The kids are gone. What now?
- Stephanie White
- Sep 1, 2024
- 3 min read
Updated: Sep 5, 2024
My wife Steph and I recently celebrated our 25th wedding anniversary on August 28th. Two days later we dropped our youngest son off at Dalhousie University in Halifax, Nova Scotia. We live 1,807 kilometres away in Aurora, Ontario a commutable and quaint town about 45 minutes north of Toronto. Our eldest son graduated university in the spring, finishing his Bachelor of Arts in Communications from Wilfred Laurier University about 120 kms from our family home. He moved back, but with a demanding job in the kitchen of a gourmet restaurant, we do not see him that much. While this may feel like content, it is not, it is context.

Steph and I are in the middle of trying to figure out our next steps. I am almost 55, she is way younger than me (her words), turning 52 back in April. We both have jobs, mine stable with a bank, hers entrepreneurial, running her own design firm, which is successful, but not as predictable.
We have spent 88 per cent of our marriage years immersed in the activities, opportunities, demands, desires and absolute wonder of being parents. It is how we identify and relate to one another. It absolutely dominates our communication and conversations and has jointly become likely our greatest accomplishment. Through a myriad of fuckery, our two giant boys have evolved into two grown up men.
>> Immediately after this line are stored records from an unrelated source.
Pathway: Degradation of aromatic compounds - Flavobacterium crocinum
KEGG pathway fcr01220
Organism: Flavobacterium crocinum (Prokaryotes > Bacteria > Bacteroidota > Flavobacterium)
Class: Pathway map

[Reactions]
2-Hydroxymuconate <=> gamma-Oxalocrotonate (R03966, EC 5.3.2.6). Catalysed by 4-oxalocrotonate tautomerase: HYN56_16070.
2-Hydroxy-5-methyl-cis,cis-muconate <=> 2-Oxo-5-methyl-cis-muconate (R05389, EC 5.3.2.6). Catalysed by 4-oxalocrotonate tautomerase: HYN56_16070.
1-Hydroxymethylnaphthalene => 1-Naphthaldehyde. 1-Hydroxymethylnaphthalene + NAD+ <=> 1-Naphthaldehyde + NADH + H+ (R06917, EC 1.1.1.1). Catalysed by alcohol dehydrogenase, propanol-preferring: HYN56_16505, HYN56_17425.
(2-Naphthyl)methanol => 2-Naphthaldehyde. (2-Naphthyl)methanol + NAD+ <=> 2-Naphthaldehyde + NADH + H+ (R06927, EC 1.1.1.1). Catalysed by alcohol dehydrogenase, propanol-preferring: HYN56_16505, HYN56_17425.
Inorganic Ion Transport and Metabolism in an organism or community that the file does not name
Subsystem of Af8774 (TANG-Wentao/SRP_MetabolicModel), a genome-scale metabolic model of an organism or community that the file does not name. It holds 3 reactions and 5 genes.
The model file names no subsystems; reactions are grouped by the subsystem or pathway that their identifiers have in BiGG, VMH, KEGG or MetaCyc.

- Phosphate [extracellular space] + ATP [cytosol] + H2O [cytosol] -> ADP [cytosol] + H+ [cytosol] + 2 Phosphate [cytosol]. phosphate-transporting ATPase (EC 7.3.2.1, 3.6.3.27), encoded by AFULGI_RS07035 and AFULGI_RS07030 and AFULGI_RS07040. MetaNetX MNXR102870.
- Phosphate [cytosol] + H+ [cytosol] -> H+ [extracellular space] + Phosphate [extracellular space]. Inorganic phosphate transporter (EC 2.A.20.-.-), encoded by AFULGI_RS04135. MetaNetX MNXR102872.
- ATP [cytosol] + Cu2+ [cytosol] + H2O [cytosol] -> Cu2+ [extracellular space] + Phosphate [cytosol] + ADP [cytosol] + H+ [cytosol]. Copper-transporting ATPase (EC 3.6.3.4, 3.6.3.-), encoded by AFULGI_RS02255. MetaNetX MNXR96950.
One subsystem of modelPP_Inulinase (edkerk/pcSecYeastSpecies), a genome-scale metabolic model of Komagataella phaffii GS115: 27 reactions.
The model file names no subsystems; reactions are grouped by the subsystem or pathway that their identifiers have in BiGG, VMH, KEGG or MetaCyc.

1. 3-(4-hydroxyphenyl)pyruvate peroxisomal transport via proton symport
   H+ [cytoplasm] + 3-(4-Hydroxyphenyl)pyruvate [cytoplasm] ⇌ H+ [peroxisome] + 3-(4-Hydroxyphenyl)pyruvate [peroxisome]

2. 4-hydroxy-2-oxoglutarate peroxisomal transport via diffusion
   4-Hydroxy-2-oxoglutarate [cytoplasm] ⇌ 4-Hydroxy-2-oxoglutarate [peroxisome]

3. acetylcarnitine transport out of peroxisome
   O-Acetylcarnitine [peroxisome] → O-Acetylcarnitine [cytoplasm]

4. acetate transport, peroxisomal
   Acetate [cytoplasm] ⇌ Acetate [peroxisome]

5. AKG transporter, peroxisome
   2-Oxoglutarate [cytoplasm] ⇌ 2-Oxoglutarate [peroxisome]

6. CO2 peroxisomal transport
   CO2 [cytoplasm] ⇌ CO2 [peroxisome]

7. carnitine transport into peroxsiome
   Carnitine [cytoplasm] → Carnitine [peroxisome]

8. cystathione peroxisomal transport
   L-Cystathionine [cytoplasm] ⇌ L-Cystathionine [peroxisome]

9. L-erythro-4-hydroxyglutamate peroxisomal transport via diffusion
   L-erythro-4-Hydroxyglutamate [cytoplasm] ⇌ L-erythro-4-Hydroxyglutamate [peroxisome]

10. fatty acid peroxisomal transport
   Decanoate [cytoplasm] → Decanoate [peroxisome]

11. fatty acid peroxisomal transport
   Dodecanoate [cytoplasm] → Dodecanoate [peroxisome]

12. fatty acid peroxisomal transport
   octanoate [cytoplasm] → octanoate [peroxisome]

13. glyoxylate transport, peroxisomal
   Glyoxylate [cytoplasm] ⇌ Glyoxylate [peroxisome]

14. Homocysteine peroxisomal transport via proton symport
   H+ [cytoplasm] + L-Homocysteine [cytoplasm] ⇌ H+ [peroxisome] + L-Homocysteine [peroxisome]

15. NMN peroxisomal transport via proton symport
   H+ [cytoplasm] + Nicotinamide D-ribonucleotide [cytoplasm] ⇌ H+ [peroxisome] + Nicotinamide D-ribonucleotide [peroxisome]

16. phosphate peroxisomal transport via proton symport
   H+ [cytoplasm] + Phosphate [cytoplasm] ⇌ H+ [peroxisome] + Phosphate [peroxisome]

17. oxidized thioredoxin peroxisomal transport via diffusion
   Oxidized thioredoxin [cytoplasm] ⇌ Oxidized thioredoxin [peroxisome]

18. reduced thioredoxin peroxisomal transport via diffusion
   Reduced thioredoxin [cytoplasm] ⇌ Reduced thioredoxin [peroxisome]

19. coenzyme A transport, peroxisomal
   CoA [cytoplasm] ⇌ CoA [peroxisome]

20. Diphosphate transporter, peroxisome
   Diphosphate [peroxisome] ⇌ Diphosphate [cytoplasm]

21. aspartate-glutamate peroxisomal shuttle
   L-Aspartate [cytoplasm] + L-Glutamate [peroxisome] ⇌ L-Glutamate [cytoplasm] + L-Aspartate [peroxisome]

22. carnitine-acetylcarnitine carrier, peroxisomal
   Carnitine [cytoplasm] + O-Acetylcarnitine [peroxisome] → O-Acetylcarnitine [cytoplasm] + Carnitine [peroxisome]

23. ammonia peroxisomal transport
   Ammonium [cytoplasm] ⇌ Ammonium [peroxisome]

24. H2O transport, peroxisomal
   H2O [cytoplasm] ⇌ H2O [peroxisome]

25. citrate/malate antiport into peroxisome
   L-Malate [cytoplasm] + Citrate [peroxisome] ⇌ L-Malate [peroxisome] + Citrate [cytoplasm]

26. citrate/isocitrate antiport into peroxisome
   Isocitrate [peroxisome] + Citrate [cytoplasm] ⇌ Isocitrate [cytoplasm] + Citrate [peroxisome]

27. malate/oxaloacetate shuttle
   Oxaloacetate [cytoplasm] + L-Malate [peroxisome] ⇌ L-Malate [cytoplasm] + Oxaloacetate [peroxisome]

Subsystem: Transport, Peroxisomal
SRR9220573.asm1 (Gibbons-Lab/2021_microbiome_course_data): Pentose phosphate pathway
Organism: an organism or community that the file does not name
15 reactions and 28 genes.
The model file names no subsystems; reactions are grouped by the subsystem or pathway that their identifiers have in BiGG, VMH, KEGG or MetaCyc.

1. Glucose 6-phosphate dehydrogenase (G6PDH2r), EC 1.1.1.363, 1.1.1.49
   D-Glucose 6-phosphate + Nicotinamide adenine dinucleotide phosphate <=> 6-phospho-D-glucono-1,5-lactone + H+ + Nicotinamide adenine dinucleotide phosphate - reduced  (cytosol)
   Genes: k141_20_413

2. 6-phosphogluconolactonase (PGL), EC 3.1.1.31
   6-phospho-D-glucono-1,5-lactone + H2O => 6-Phospho-D-gluconate + H+  (cytosol)
   Genes: k141_10_135 or k141_20_413 or k141_21_16

3. 6-phosphogluconate dehydratase (EDD), EC 4.2.1.12
   6-Phospho-D-gluconate => 2-Dehydro-3-deoxy-D-gluconate 6-phosphate + H2O  (cytosol)
   Genes: k141_20_412 or k141_27_8 or k141_9_62

4. 2-dehydro-3-deoxy-phosphogluconate aldolase (EDA), EC 4.1.2.14, 4.1.2.55
   2-Dehydro-3-deoxy-D-gluconate 6-phosphate => Glyceraldehyde 3-phosphate + Pyruvate  (cytosol)
   Genes: k141_17_65 or k141_20_411

5. Transaldolase (TALA), EC 2.2.1.2
   Glyceraldehyde 3-phosphate + Sedoheptulose 7-phosphate <=> D-Erythrose 4-phosphate + D-Fructose 6-phosphate  (cytosol)
   Genes: k141_12_114 or k141_24_29 or k141_32_194

6. Sedoheptulose 1,7-bisphosphate D-glyceraldehyde-3-phosphate-lyase (FBA3), EC 4.1.2.13
   Sedoheptulose 1,7-bisphosphate <=> Dihydroxyacetone phosphate + D-Erythrose 4-phosphate  (cytosol)
   Genes: k141_21_265 or k141_32_221 or k141_32_402

7. Transketolase (TKT2), EC 2.2.1.1
   D-Erythrose 4-phosphate + D-Xylulose 5-phosphate <=> D-Fructose 6-phosphate + Glyceraldehyde 3-phosphate  (cytosol)
   Genes: k141_12_113 or k141_21_93 or k141_21_94 or k141_32_230 or (k141_21_93 and k141_21_94)

8. Transketolase (TKT1), EC 2.2.1.1
   Alpha-D-Ribose 5-phosphate + D-Xylulose 5-phosphate <=> Glyceraldehyde 3-phosphate + Sedoheptulose 7-phosphate  (cytosol)
   Genes: k141_12_113 or k141_21_93 or k141_21_94 or k141_32_230 or (k141_21_93 and k141_21_94)

9. Phosphofructokinase (s7p) (PFK_3), EC 2.7.1.11
   ATP + Sedoheptulose 7-phosphate => ADP + H+ + Sedoheptulose 1,7-bisphosphate  (cytosol)
   Genes: k141_24_66

10. Sedoheptulose-bisphosphatase (SBP), EC 3.1.3.11, 3.1.3.37
   H2O + Sedoheptulose 1,7-bisphosphate => Phosphate + Sedoheptulose 7-phosphate  (cytosol)
   Genes: k141_24_52

11. Phosphogluconate dehydrogenase (GND), EC 1.1.1.351, 1.1.1.44
   6-Phospho-D-gluconate + Nicotinamide adenine dinucleotide phosphate => CO2 + Nicotinamide adenine dinucleotide phosphate - reduced + D-Ribulose 5-phosphate  (cytosol)
   Genes: k141_12_509 or k141_32_383

12. Ribulose 5-phosphate 3-epimerase (RPE), EC 5.1.3.1
   D-Ribulose 5-phosphate <=> D-Xylulose 5-phosphate  (cytosol)
   Genes: k141_16_60 or k141_20_51 or k141_39_35

13. Ribose-5-phosphate isomerase (RPI), EC 5.3.1.6
   Alpha-D-Ribose 5-phosphate <=> D-Ribulose 5-phosphate  (cytosol)
   Genes: k141_16_147 or k141_20_467

14. Glucose 6 phosphate isomerase (G6PI), EC 5.1.3.15, 5.3.1.9
   D-Glucose 6-phosphate <=> Beta D glucose 6 phosphate  (cytosol)
   Genes: k141_23_256

15. Beta-D-Glucose-6-phosphate NADP+ 1-oxoreductase (G6PBDH), EC 1.1.1.363, 1.1.1.49
   Beta D glucose 6 phosphate + Nicotinamide adenine dinucleotide phosphate => 6-phospho-D-glucono-1,5-lactone + H+ + Nicotinamide adenine dinucleotide phosphate - reduced  (cytosol)
   Genes: k141_20_413

Genes: k141_17_65, k141_20_411, k141_20_412, k141_27_8, k141_9_62, k141_21_265, k141_32_221, k141_32_402, k141_20_413, k141_23_256, k141_12_509, k141_32_383, k141_24_66, k141_10_135, k141_21_16, k141_16_60, k141_20_51, k141_39_35, k141_16_147, k141_20_467, k141_24_52, k141_12_114, k141_24_29, k141_32_194, k141_12_113, k141_21_93, k141_21_94, k141_32_230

And pretty awesome ones at that. We are lucky but we also have to take a little bit of credit. I take more than she does, but in actuality is likely reversed. Just don’t tell her I said that.
But what now? Yeah, yeah we are not true empty nesters. Hudson, our eldest still lives at home, moving back with rest of the graduates who can’t afford housing right away. But we never see him, he works 2pm to 12am almost every day in the kitchen, so we only get late night blips when he is lonely and wants to talk to someone about his shift. Or mid-afternoon see you laters as he leaves almost immediately after waking up. So, he is here, but not really. So that leaves us. Old friends, even older lovers, looking at each other, twiddling our mental thumbs, trying desperately to not make watching a Netflix series our only connection point.
Now that planning family meals, gathering dishes from rooms, or gagging at the scent of the nine hundred pairs of shoes will no longer dominate our lives, what else is there?
So, we started this. EmptyNestyBesties. Pretty much the cringiest name of a content play you could imagine. But man does it sound good when you sing it. We don’t know what this is yet, but after a dinner party with friends last night, we got some validation that we are not alone in this stage of our lives. Many other couples there were already in, or on the cusp of being with one another (or by themselves) without the demands and joys of living with their kids. Lots of what do I do now and a few thank God they are gone. So basically, both tears of sadness and tears of joy and lots of red wine.
I will blog post more as I like to write more. Steph sees beauty in everything and turns that into making everything she does beautiful so she will handle that part of this adventure. Whether it grows into something, we do not know, but is hopefully the first of many new things we are going to try together and maybe build a community of like-minded people along the way.